Yang attributed the verdict to the cost of care. “ICER tries to quantify how much a caregiver costs, so if the child is treated earlier, the idea would be that they’re more independent, they require less care,” Yang says. “If they’re treated at 15, a lot of that cost has already happened. And this message is consistent with gene therapy in general.”
But Pearson said ICER’s reviewers placed more weight on the overall value to society of preventing blindness. “There really are no significant healthcare costs for being blind,” he said. “But society saves money to a certain extent, because educational costs are lower, patients have full careers and higher earnings potential if they’re fully sighted.”
ICER initially balked at Novartis’ $2.1 million gene therapy for spinal muscular atrophy (SMA), Zolgensma, but it didn’t approve of Biogen’s SMA drug Spinraza either. Spinraza launched at up to $750,000 for the first year and half that every year thereafter, prompting ICER to ultimately determine Zolgensma is the lesser of two evils on cost.
BioMarin’s Roctavian, a hemophilia gene therapy, has hit some bumps on the road to approval, but ICER has already determined how it would be cost-effective. Using a placeholder price of $2.5 million, ICER estimated if the gene therapy is durable for a dozen years, it would save the healthcare system about $5 million per patient compared to chronically dosed factor VIII. “That’s an example of where gene therapy can really bring down [costs],” Yang said.
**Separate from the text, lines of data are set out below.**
EC 3.4.24.58: russellysin

Other names: blood-coagulation factor X-activating enzyme; Russell's viper venom factor X activator; RVV-X
Class: Hydrolases (EC 3.-.-.-) > Acting on peptide bonds (peptidases) (EC 3.4.-.-) > Metalloendopeptidases (EC 3.4.24.-)
Reaction catalysed:
- Specifically activates several components of the blood clotting system, including coagulation factor X, coagulation factor IX and protein C by cleavage of Arg-|-Xaa bonds. Has no action on insulin B chain
Comments:
- Belongs to peptidase family M12B.
Cofactors recorded on its proteins: Zn(2+) (3)

Swiss-Prot proteins (3 in 3 organisms):
- Daboia russelii (Russel's viper) (Vipera russelii): P86536
- Daboia siamensis (Eastern Russel's viper) (Daboia russelii siamensis): Q7LZ61
- Macrovipera lebetinus (Levantine viper) (Vipera lebetina): Q7T046
SYT9: pathway-derived functional interactions
Reactome functional interaction network. Organism: Homo sapiens.

- SYT9 is functionally linked, without direction, to [same complex, shared input] AAK1, ACTR2, ACTR3, AMPH, AP2A1, AP2A2, AP2B1, AP2M1, AP2S1, ARPC1A, ARPC2, ARPC3, ARPC4, ARPC5, BIN1, CLTA, CLTB, CLTC, CLTCL1, CTTN, DNAJC6, DNM2, EPS15, FCHO1, FCHO2, FNBP1, FNBP1L, GAK, GAPVD1, HIP1, HIP1R, HSPA8, ITSN1, NECAP1, NRXN1, NRXN2, NRXN3, OCRL, PACSIN2, PIK3C2A, RAB5A, REPS1, SGIP1, SH3GL2, SNX9, STON2, SYNJ1, SYNJ2, TRIP10, WASL.
Reaction: H2O + trans,trans-Farnesyl diphosphate <-> Diphosphate + Cubebol (SABIO-RK)

Coprinopsis cinerea: cubebol synthase (EC 4.2.3.91), COP4 (A8NU13). Source: Sesquiterpene synthases Cop4 and Cop6 from Coprinus cinereus: catalytic promiscuity and cyclization of farnesyl pyrophosphate geometric isomers (PMID 20419721).
  - trans,trans-Farnesyl diphosphate + H2O => Diphosphate + Cubebol; cofactor Mg2+; recombinant; pH 8, 30 °C; concentration(Mg2+) 0.01 M, concentration(unknown compound) 0.2 mg/ml, kcat/Km(trans,trans-Farnesyl diphosphate) 1000 M^-1 s^-1, kcat 0.012 ± 0.001 s^-1, Km(trans,trans-Farnesyl diphosphate) 1.1e-05 ± 3e-06 M, concentration(trans,trans-Farnesyl diphosphate) 1e-06 to 0.0001 M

After delving into ICER’s methodology, Yang said she came away with one bone to pick with the agency. “Right now, their judgments are based on clinical valuation, but there should be some sort of consideration for the value of innovation,” she said. “We learn something along the way, and there has to be long-lasting value in that. I don’t think that’s being captured.”
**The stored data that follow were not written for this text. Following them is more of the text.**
CL(12:0/14:0/18:1(9Z)/28:0) => 2-MLCL(12:0/0:0/18:1(9Z)/28:0); enzyme: Cardiolipin-specific deacylase 1, mitochondrial; found in 2 microbes, among them Saccharomyces cerevisiae, Schizosaccharomyces pombe; source RHEA
CL(12:0/14:0/18:1(9Z)/28:1(11Z)) => 2-MLCL(12:0/0:0/18:1(9Z)/28:1(11Z)); enzyme: Cardiolipin-specific deacylase 1, mitochondrial; found in 2 microbes, among them Saccharomyces cerevisiae, Schizosaccharomyces pombe; source RHEA
CL(12:0/14:0/20:0/20:0) => 2-MLCL(12:0/0:0/20:0/20:0); enzyme: Cardiolipin-specific deacylase 1, mitochondrial; found in 2 microbes, among them Saccharomyces cerevisiae, Schizosaccharomyces pombe; source RHEA
CL(12:0/14:0/20:0/20:1(11Z)) => 2-MLCL(12:0/0:0/20:0/20:1(11Z)); enzyme: Cardiolipin-specific deacylase 1, mitochondrial; found in 2 microbes, among them Saccharomyces cerevisiae, Schizosaccharomyces pombe; source RHEA
CL(12:0/14:0/20:0/20:1(13Z)) => 2-MLCL(12:0/0:0/20:0/20:1(13Z)); enzyme: Cardiolipin-specific deacylase 1, mitochondrial; found in 2 microbes, among them Saccharomyces cerevisiae, Schizosaccharomyces pombe; source RHEA
CL(12:0/14:0/20:0/22:0) => 2-MLCL(12:0/0:0/20:0/22:0); enzyme: Cardiolipin-specific deacylase 1, mitochondrial; found in 2 microbes, among them Saccharomyces cerevisiae, Schizosaccharomyces pombe; source RHEA
CL(12:0/14:0/20:0/22:1(11Z)) => 2-MLCL(12:0/0:0/20:0/22:1(11Z)); enzyme: Cardiolipin-specific deacylase 1, mitochondrial; found in 2 microbes, among them Saccharomyces cerevisiae, Schizosaccharomyces pombe; source RHEA
CL(12:0/14:0/20:0/22:1(9Z)) => 2-MLCL(12:0/0:0/20:0/22:1(9Z)); enzyme: Cardiolipin-specific deacylase 1, mitochondrial; found in 2 microbes, among them Saccharomyces cerevisiae, Schizosaccharomyces pombe; source RHEA
CL(12:0/14:0/20:0/24:0) => 2-MLCL(12:0/0:0/20:0/24:0); enzyme: Cardiolipin-specific deacylase 1, mitochondrial; found in 2 microbes, among them Saccharomyces cerevisiae, Schizosaccharomyces pombe; source RHEA
CL(12:0/14:0/20:0/24:1(11Z)) => 2-MLCL(12:0/0:0/20:0/24:1(11Z)); enzyme: Cardiolipin-specific deacylase 1, mitochondrial; found in 2 microbes, among them Saccharomyces cerevisiae, Schizosaccharomyces pombe; source RHEA
CL(12:0/14:0/20:0/24:1(9Z)) => 2-MLCL(12:0/0:0/20:0/24:1(9Z)); enzyme: Cardiolipin-specific deacylase 1, mitochondrial; found in 2 microbes, among them Saccharomyces cerevisiae, Schizosaccharomyces pombe; source RHEA
CL(12:0/14:0/20:0/26:0) => 2-MLCL(12:0/0:0/20:0/26:0); enzyme: Cardiolipin-specific deacylase 1, mitochondrial; found in 2 microbes, among them Saccharomyces cerevisiae, Schizosaccharomyces pombe; source RHEA
CL(12:0/14:0/20:0/26:1(11Z)) => 2-MLCL(12:0/0:0/20:0/26:1(11Z)); enzyme: Cardiolipin-specific deacylase 1, mitochondrial; found in 2 microbes, among them Saccharomyces cerevisiae, Schizosaccharomyces pombe; source RHEA
CL(12:0/14:0/20:1(11Z)/20:1(11Z)) => 2-MLCL(12:0/0:0/20:1(11Z)/20:1(11Z)); enzyme: Cardiolipin-specific deacylase 1, mitochondrial; found in 2 microbes, among them Saccharomyces cerevisiae, Schizosaccharomyces pombe; source RHEA
CL(12:0/14:0/20:1(11Z)/20:1(13Z)) => 2-MLCL(12:0/0:0/20:1(11Z)/20:1(13Z)); enzyme: Cardiolipin-specific deacylase 1, mitochondrial; found in 2 microbes, among them Saccharomyces cerevisiae, Schizosaccharomyces pombe; source RHEA
CL(12:0/14:0/20:1(11Z)/22:0) => 2-MLCL(12:0/0:0/20:1(11Z)/22:0); enzyme: Cardiolipin-specific deacylase 1, mitochondrial; found in 2 microbes, among them Saccharomyces cerevisiae, Schizosaccharomyces pombe; source RHEA
CL(12:0/14:0/20:1(11Z)/22:1(11Z)) => 2-MLCL(12:0/0:0/20:1(11Z)/22:1(11Z)); enzyme: Cardiolipin-specific deacylase 1, mitochondrial; found in 2 microbes, among them Saccharomyces cerevisiae, Schizosaccharomyces pombe; source RHEA
CL(12:0/14:0/20:1(11Z)/22:1(9Z)) => 2-MLCL(12:0/0:0/20:1(11Z)/22:1(9Z)); enzyme: Cardiolipin-specific deacylase 1, mitochondrial; found in 2 microbes, among them Saccharomyces cerevisiae, Schizosaccharomyces pombe; source RHEA
CL(12:0/14:0/20:1(11Z)/24:0) => 2-MLCL(12:0/0:0/20:1(11Z)/24:0); enzyme: Cardiolipin-specific deacylase 1, mitochondrial; found in 2 microbes, among them Saccharomyces cerevisiae, Schizosaccharomyces pombe; source RHEA
CL(12:0/14:0/20:1(11Z)/24:1(11Z)) => 2-MLCL(12:0/0:0/20:1(11Z)/24:1(11Z)); enzyme: Cardiolipin-specific deacylase 1, mitochondrial; found in 2 microbes, among them Saccharomyces cerevisiae, Schizosaccharomyces pombe; source RHEA
CL(12:0/14:0/20:1(11Z)/24:1(9Z)) => 2-MLCL(12:0/0:0/20:1(11Z)/24:1(9Z)); enzyme: Cardiolipin-specific deacylase 1, mitochondrial; found in 2 microbes, among them Saccharomyces cerevisiae, Schizosaccharomyces pombe; source RHEA
CL(12:0/14:0/20:1(11Z)/26:0) => 2-MLCL(12:0/0:0/20:1(11Z)/26:0); enzyme: Cardiolipin-specific deacylase 1, mitochondrial; found in 2 microbes, among them Saccharomyces cerevisiae, Schizosaccharomyces pombe; source RHEA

Pearson’s response? “We are sensitive to the idea that there’s value in having treatments that take different approaches, but we don’t consider innovation as something that’s separate from the benefits to patients and families,” he said. “Innovation matters to patients to the degree it helps them live better lives. If it’s not better for patients, I’m not sure we should be paying more for it.”
ICER has recently boosted its efforts to maintain an ongoing dialogue with biopharma developers and insurance companies. The agency adopted a “formal 12-month checkup” policy for each of its published reports, Pearson said. If any new data have been released during that time, reviewers may revisit their original verdict.
It also introduced ICER Analytics, a cloud-based portal that houses all of its economic models. Life sciences companies and insurers can subscribe to ICER Analytics. “If [a drugmaker] has new evidence, or if they disagreed with our assumptions the first time around, they can put in their own information and create a different result on fair price,” Pearson said. “We’ll put that side by side with our original results so payers can see it.” More than 50 companies have signed up for trial subscriptions since ICER Analytics launched in November, he said.